• [THE TASK]:
Locate the line bearing "Reactome pathways: Activation" in the material below, then reproduce it and each following line up to and including the line bearing "GO component: cytosol".
**** INPUT
Organism: Pseudomonas aeruginosa PAO1
Location: Cytoplasmic
General function: protein secretion by the type III secretion system, pathogenesis

Gene Ontology
Process: protein secretion by the type III secretion system; pathogenesis

Protein: type III export protein PscG (pscG, PA1720)
Pathway figure: Intersection between sulfide and butyrate oxidation pathways and the proposed mechanisms for the SQR reaction
Paper: A Catalytic Trisulfide in Human Sulfide Quinone Oxidoreductase Catalyzes Coenzyme A Persulfide Synthesis and Inhibits Butyrate Oxidation. Aaron P. Landry, et al. Cell Chem Biol. ;26(11):1515-1525.e4. PMC6906606, F1

Caption: (A) The canonical SQR reaction utilizes GSH as an acceptor to generate GSSH, with electrons driven into the CoQ10 (Q) pool. ACADS via the electron transferring flavoprotein (ETF), also drives electrons into the Q pool via oxidation of butyrate. We hypothesized that SQR utilizes CoA as an alternate acceptor generating CoA-SSH, which inhibits ACADS and blocks electron flow from butyrate oxidation. PDO (or ETHE1), TST and SO represent persulfide dioxygenase, rhodanese and sulfite oxidase, respectively in the mitochondrial sulfide oxidation pathway. (B) The previously proposed SQR reaction mechanism in which the active site cysteines in the resting enzyme form a disulfide. Cys201 participates in a CT complex with FAD while Cys379 is the sulfane sulfur carrier. (C) A proposal for the SQR-catalyzed oxidative half reaction, informed by our crystal structures, invokes a trisulfide configuration of the active site cysteines. Sulfide addition leads to persulfides on both cysteines. 201Cys-SS− forms a CT complex with FAD while 379Cys-SSH serves as the sulfur donor.
FPS1, farnesyl diphosphate synthase 1 (Arabidopsis thaliana)

Lipid-related gene in the LIPID MAPS Proteome Database (LMP010206). Gene ID 834828. UniProt Q09152.

Synonyms: farnesyl diphosphate synthase 1; FARNESYL DIPHOSPHATE SYNTHASE 1; FPS1; MCA23.9; MCA23_9
Alternate names: farnesyl diphosphate synthase 1
EC Number: 2.5.1.10
Catalytic Activity: Dimethylallyl diphosphate + isopentenyl diphosphate = diphosphate + geranyl diphosphate.
Catalytic Activity: Geranyl diphosphate + isopentenyl diphosphate = diphosphate + (2E,6E)-farnesyl diphosphate.
Cofactor: Name=Mg(2+); Xref=ChEBI:CHEBI:18420; Evidence={ECO:0000250}; Note=Binds 3 Mg(2+) ions per subunit. {ECO:0000250};
Function: Catalyzes the sequential condensation of isopentenyl pyrophosphate with the allylic pyrophosphates, dimethylallyl pyrophosphate, and then with the resultant geranylpyrophosphate to the ultimate product farnesyl pyrophosphate.
Pathway: Isoprenoid biosynthesis; farnesyl diphosphate biosynthesis; farnesyl diphosphate from geranyl diphosphate and isopentenyl diphosphate: step 1/1.
Pathway: Isoprenoid biosynthesis; geranyl diphosphate biosynthesis; geranyl diphosphate from dimethylallyl diphosphate and isopentenyl diphosphate: step 1/1.
Similarity: Belongs to the FPP/GGPP synthase family. {ECO:0000305}.
Subcellular Location: Mitochondrion. Cytoplasm.
Tissue Specificity: The FPS1L mRNA accumulates preferentially in inflorescences, whereas the FPS1S mRNA is predominantly expressed in roots and inflorescences.
KEGG pathways: Biosynthesis of secondary metabolites; Terpenoid backbone biosynthesis
Reactome pathways: Activation of gene expression by SREBF (SREBP); Cholesterol biosynthesis
GO function: dimethylallyltranstransferase activity (IDA); geranyltranstransferase activity (IDA); metal ion binding (IEA)
GO process: cholesterol biosynthetic process (IEA); farnesyl diphosphate biosynthetic process (IDA); geranyl diphosphate biosynthetic process (IEA)
GO component: cytosol (IDA); mitochondrion (IEA)
Domains: Isoprenoid synthase domain; Polyprenyl synthetase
********
• [SOLUTION BELOW]:
Reactome pathways: Activation of gene expression by SREBF (SREBP); Cholesterol biosynthesis
GO function: dimethylallyltranstransferase activity (IDA); geranyltranstransferase activity (IDA); metal ion binding (IEA)
GO process: cholesterol biosynthetic process (IEA); farnesyl diphosphate biosynthetic process (IDA); geranyl diphosphate biosynthetic process (IEA)
GO component: cytosol (IDA); mitochondrion (IEA)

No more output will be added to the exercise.